2014 Investment Outlook
My gut feeling at the start of 2014 was that there would be no real clarity until late May at the earliest. Though I am rarely correct about anything in the market, this year has indeed been a chop-fest. Yes, the S&P 500 (SPX) gained 100 points this year, but most of that came in a few days in late May and early June; as of mid-May, the SPX was around 1,860, barely above the start of 2014 (around 1,845).
It's almost as if the market soared right when the conventional wisdom of "sell in May, go away" kicked in.
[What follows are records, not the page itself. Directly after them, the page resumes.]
AGL15 binding targets
Arabidopsis thaliana, Plant Cistrome DAP-seq (O'Malley et al. 2016)

Family: MADS
Product: AGAMOUS-like 15
GEO sample: GSM1925395
Assay: DAP-seq on native, methylated leaf genomic DNA
Peaks: 2257
Target rule: peak summit from 1,000 bp upstream to 200 bp downstream of the gene start

Genes with a peak near their start (800):
4CL1, A/N-InvA, AAE7, ABCA11, ABCA12, ABCB15, ABCE1, ABCG1, ABIL3, ACA1, ACAT2, ADK1, ADR1-L1, AER, AGL15, AGL18, AGL19, AGL21, AGL30, AGL38, AGL55, AGL82, AGL86, AGL94, AGL97,
AGL99, AGO3, AGO5, AIL7, AIR1, ALC, ALDH10A8, AO4, AP1, AP3, APG8A, APT4, ARF3, ASA1, ASB1, ASP1, ASPGB1, AT1G01540, AT1G05030, AT1G05390, AT1G05575, AT1G05950, AT1G05960, AT1G07160, AT1G07170,
AT1G07702, AT1G09026, AT1G09550, AT1G09600, AT1G10740, AT1G10745, AT1G10980, AT1G11070, AT1G11700, AT1G12460, AT1G13380, AT1G14010, AT1G14020, AT1G14180, AT1G14210, AT1G14450, AT1G14455, AT1G14600, AT1G14810, AT1G15230, AT1G15757, AT1G15760, AT1G16430, AT1G17670, AT1G17744,
AT1G17850, AT1G17860, AT1G18680, AT1G19010, AT1G21670, AT1G22180, AT1G22460, AT1G22882, AT1G23130, AT1G23700, AT1G26200, AT1G26610, AT1G27040, AT1G27300, AT1G28180, AT1G29800, AT1G31670, AT1G31760, AT1G32600, AT1G32740, AT1G33470, AT1G34200, AT1G35430, AT1G36675, AT1G36940,
AT1G42440, AT1G43690, AT1G43765, AT1G44010, AT1G44770, AT1G45229, AT1G45242, AT1G45246, AT1G45688, AT1G47330, AT1G48200, AT1G48220, AT1G49475, AT1G50450, AT1G50659, AT1G50760, AT1G51090, AT1G51290, AT1G53030, AT1G53035, AT1G53100, AT1G53110, AT1G53250, AT1G53935, AT1G54320,
AT1G54890, AT1G55550, AT1G56140, AT1G56385, AT1G56555, AT1G56660, AT1G58420, AT1G60760, AT1G63535, AT1G63540, AT1G63560, AT1G64625, AT1G64870, AT1G66330, AT1G66360, AT1G67720, AT1G67855, AT1G68570, AT1G68600, AT1G69252, AT1G69523, AT1G70400, AT1G71070, AT1G71140, AT1G71691,
AT1G71910, AT1G72410, AT1G73390, AT1G74140, AT1G75760, AT1G77525, AT1G77530, AT1G77660, AT1G78995, AT1G79020, AT2G01023, AT2G01090, AT2G01160, AT2G01913, AT2G03040, AT2G03913, AT2G04039, AT2G05915, AT2G07120, AT2G07739, AT2G07764, AT2G10260, AT2G10537, AT2G14860, AT2G15010,
AT2G15590, AT2G16870, AT2G17540, AT2G17830, AT2G18100, AT2G19220, AT2G19460, AT2G21180, AT2G21187, AT2G21260, AT2G22760, AT2G22960, AT2G23370, AT2G23680, AT2G24360, AT2G24513, AT2G25320, AT2G25565, AT2G26135, AT2G26940, AT2G28060, AT2G28085, AT2G28200, AT2G29290, AT2G29970,
AT2G30960, AT2G31040, AT2G31050, AT2G31480, AT2G31725, AT2G32110, AT2G32295, AT2G32600, AT2G33051, AT2G33509, AT2G33520, AT2G33655, AT2G34050, AT2G35612, AT2G35730, AT2G35859, AT2G37070, AT2G39640, AT2G40310, AT2G40560, AT2G40570, AT2G41451, AT2G42730, AT2G43490, AT2G43930,
AT2G44130, AT2G45500, AT2G45540, AT2G46000, AT2G46360, AT2G46995, AT2G47485, AT3G01350, AT3G01810, AT3G02120, AT3G02300, AT3G03776, AT3G04050, AT3G04820, AT3G04860, AT3G05500, AT3G05610, AT3G05640, AT3G05727, AT3G06000, AT3G06019, AT3G06440, AT3G06470, AT3G07565, AT3G08660,
AT3G09620, AT3G09990, AT3G10040, AT3G10195, AT3G10200, AT3G10770, AT3G10780, AT3G11250, AT3G11740, AT3G11850, AT3G13140, AT3G13180, AT3G13190, AT3G13275, AT3G13277, AT3G13650, AT3G13800, AT3G14220, AT3G14475, AT3G14480, AT3G14860, AT3G15604, AT3G15610, AT3G18330, AT3G19540,
AT3G20015, AT3G20260, AT3G20270, AT3G20620, AT3G21330, AT3G21690, AT3G22040, AT3G22180, AT3G22275, AT3G22540, AT3G23145, AT3G23270, AT3G23650, AT3G23760, AT3G23770, AT3G24020, AT3G24200, AT3G24640, AT3G25577, AT3G25727, AT3G26800, AT3G28680, AT3G30345, AT3G43120, AT3G43660,
AT3G43990, AT3G44755, AT3G44810, AT3G45210, AT3G45673, AT3G45810, AT3G45950, AT3G45955, AT3G45990, AT3G46280, AT3G46680, AT3G47800, AT3G48460, AT3G49420, AT3G49790, AT3G49796, AT3G50210, AT3G50337, AT3G50880, AT3G51090, AT3G52320, AT3G53170, AT3G53235, AT3G54520, AT3G54880,
AT3G55254, AT3G55840, AT3G56520, AT3G57280, AT3G57680, AT3G57790, AT3G57880, AT3G58380, AT3G58690, AT3G58950, AT3G59250, AT3G59260, AT3G60150, AT3G61660, AT3G62570, AT3G62920, AT4G00840, AT4G01170, AT4G02180, AT4G02420, AT4G02480, AT4G03020, AT4G03630, AT4G04925, AT4G05340,
AT4G05370, AT4G06598, AT4G08039, AT4G08263, AT4G08520, AT4G08570, AT4G08800, AT4G09100, AT4G09950, AT4G10430, AT4G10490, AT4G10530, AT4G11810, AT4G11950, AT4G13620, AT4G14720, AT4G16451, AT4G17100, AT4G17616, AT4G17713, AT4G17840, AT4G19006, AT4G19450, AT4G19570, AT4G19950,
AT4G20150, AT4G20160, AT4G21870, AT4G21880, AT4G23870, AT4G25390, AT4G25845, AT4G26030, AT4G26120, AT4G29930, AT4G30020, AT4G30830, AT4G31040, AT4G31180, AT4G32790, AT4G33625, AT4G34790, AT4G35837, AT4G35840, AT4G36195, AT4G37210, AT4G38250, AT4G39040, AT4G40011, AT5G01860,
AT5G03020, AT5G03140, AT5G03285, AT5G03700, AT5G03980, AT5G03990, AT5G03995, AT5G04700, AT5G05030, AT5G05130, AT5G05550, AT5G05720, AT5G05750, AT5G05900, AT5G06060, AT5G06730, AT5G07090, AT5G07330, AT5G07380, AT5G08505, AT5G08510, AT5G08770, AT5G08780, AT5G09430, AT5G09490,
AT5G10020, AT5G10950, AT5G11140, AT5G11220, AT5G11900, AT5G12060, AT5G13340, AT5G13350, AT5G14510, AT5G15000, AT5G15022, AT5G15050, AT5G16140, AT5G17160, AT5G17980, AT5G18320, AT5G19250, AT5G20120, AT5G20160, AT5G20580, AT5G21280, AT5G22660, AT5G22700, AT5G23460, AT5G23750,
AT5G24000, AT5G24710, AT5G24750, AT5G25580, AT5G26050, AT5G26080, AT5G27690, AT5G28052, AT5G33280, AT5G35090, AT5G35540, AT5G35580, AT5G35698, AT5G37250, AT5G37473, AT5G38565, AT5G39970, AT5G40660, AT5G40670, AT5G41320, AT5G43535, AT5G43540, AT5G44290, AT5G44345, AT5G44910,
AT5G45000, AT5G45950, AT5G46040, AT5G46295, AT5G46300, AT5G47430, AT5G49260, AT5G49960, AT5G50030, AT5G51110, AT5G51250, AT5G51890, AT5G52150, AT5G52480, AT5G52490, AT5G53020, AT5G53220, AT5G53440, AT5G53610, AT5G53930, AT5G55100, AT5G55670, AT5G56100, AT5G56370, AT5G57200,
AT5G57400, AT5G57567, AT5G58370, AT5G58900, AT5G58920, AT5G60710, AT5G61750, AT5G64030, AT5G64780, AT5G64790, AT5G65207, AT5G65580, AT5G65910, AT5G66370, ATB' BETA, ATCES1, ATCHX1, ATE1, ATFP8, ATG18C, ATSBT5.2, B160, BBM, BBX13, BG1,
BGLU44, bHLH38, BLH1, BOB1, BOP2, BRM, BSK1, BZIP49, CAM3, CARB, CAT3, CBSX3, CCR1, CDC20.2, cdc2cAt, CESA4, CIL, CIP8, CKL2, CLF, CLPB3, CLS, CNGC3, CPK24, CPL3,
CRF11, CRK10, CRK23, CSA1, CSLC5, CSLD6, CSTF64, CWLP, CYP705A18, CYP706A5, CYP710A3, CYP71A15, CYP71B5, CYP72A9, CYP76C3, CYP81D5, CYP94B1, CYSD1, DAD1, DAR3, DEG3, DET2, DPD1, DTA2, DTX35,
ECT6, EDA2, EDA31, EGL3, EIN4, emb1507, emb2394, EMB2771, EMB93, EMS1, ENODL22, ESP3, EX1, FAAH, FER, FER4, FHY3, FIE, FP6, FSD2, GATL2, GAUT10, GAUT13, GDPD2, GH9B15,
GL3, GLR3.4, GPK1, GPP1, GRP2B, GSK1, HA1, HA11, HAC5, HB22, HBP5, HCF164, HDA08, HEC1, HESO1, HOL2, HR1, HSP18.2, HSP81-3, Hsp81.4, HST, HWS, IBR3, IDD12, ING1,
IPT2, IQD25, JAL31, JAZ4, KCR1, KUP10, KUP3, LAC16, LACS6, LBD33, LBD35, LCR2, LCR31, LCR37, LCR41, LEC1, LEJ2, LIP1, LPA19, LPP3, MAPR4, MC8, MEA, MEE3, MEF29,
MIR156d, MIR166g, MIR168b, MIR169j, MIR390a, MIR843, MKS1, MLO5, mMDH1, MORF3, MTM2, MUB1, MUB6, MYB110, MYB121, MYB14, MYB57, MYB86, MYR1, NAC014, NAC067, NAC083, NAP12, NCS1, Nek7,
NF-YA4, NF-YB5, NF-YC6, NHX6, NPH4, NRAMP5, NRAMP6, NRPB5, NRPB6B, NRT1:2, OHP2, ORA47, ORG1, ORP4B, OST1, PAM68, PAP2, PAP3, PDK, PER4, PERK14, PES1, PEX13, PFK1, PGLCT,
PGR3, PGSIP8, PHOT1, PHYA, PHYE, PIS2, PLPB, PP2-A7, PRS2, PSAT1, PSKR2, PUM3, PUM4, PUM9, QS, RAD54, RAP2.4, RBCS1A, RBP47A, RD26, RHD1, RHD4, RLP55, RPL16A, RPS6,
RPT1A, RR18, RR20, RS40, RWP1, SAP10, SAT32, SAUR21, SBP3, SCL14, scpl20, scpl38, SDH2-1, SDP6, SHP2, SIGC, SK10, SLP2, SMAP1, SNRK2.10, SNRK2.3, SNRK2.7, SNZ, SOB3, SOT7,
SPA1, SPX1, SRF3, SRG3, SRO4, SSL2, ST4C, SUP, SUS1, SUT4, SVB, SWC2, SWEET4, SWI3B, TAP38, TBL14, TBL5, TCP4, TCP5, TGG1, TOC132, TPS11, TRFL8, TSO2, TT16,
TTN7, TUA6, TUB4, TUBG1, UBP22, UBQ9, UFD1, UGT73B3, UMAMIT31, UMAMIT6, UNE2, UTR2, VDD, VEL3, VTE5, WAK5, WOX13, WRKY2, WRKY25, WRKY29, XXT4, XYL4, YUC2, ZFP3, ZIP2
Relations of Homo sapiens SHOX in curated interaction databases, through Pathway Commons

SHOX interacts with CSNK2A1 (HPRD) [PMID 16325853]; FAAP100 (BioGRID) [PMID 33961781]; GLIS2 (IntAct/BioGRID) [PMID 32296183]; HEMK1 (IntAct/BioGRID) [PMID 32296183]; IGBP1 (IntAct/BioGRID) [PMID 32296183]; KLHDC8B (BioGRID) [PMID 33961781]; NKX2-5 (IntAct/BioGRID) [PMID 32296183]; PBX1 (BioGRID) [PMID 33961781]; PBX2 (BioGRID) [PMID 33961781]; PKNOX1 (BioGRID) [PMID 33961781]; SOX5 (IntAct) [PMID 21262861]; SOX6 (IntAct) [PMID 21262861].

The resilience of participants' complacency and the overall Bull trend is widely regarded as a result of the Federal Reserve's Quantitative Easing. As we can see in this chart, the stock market has marched in almost lockstep with the Fed's balance sheet of assets purchased with newly created money:
The Fed is clearly playing for perfection with its tapering of QE: it has cut its monthly purchases of Treasury and mortgage bonds from $85 billion/month to $45 billion/month, and it announced a further cut to $35 billion/month. The idea is obvious: if we taper slowly and steadily enough, the market will maintain its high level even as as the financial stimulant is withdrawn.
Can any central bank fine-tune their exit from intervention? So far, the Fed is succeeding, but there are other factors other than the Fed's $35 billion/month in free money at work.
There is an equally strong correlation between corporate profits and the SPX: both have risen sharply since 2009.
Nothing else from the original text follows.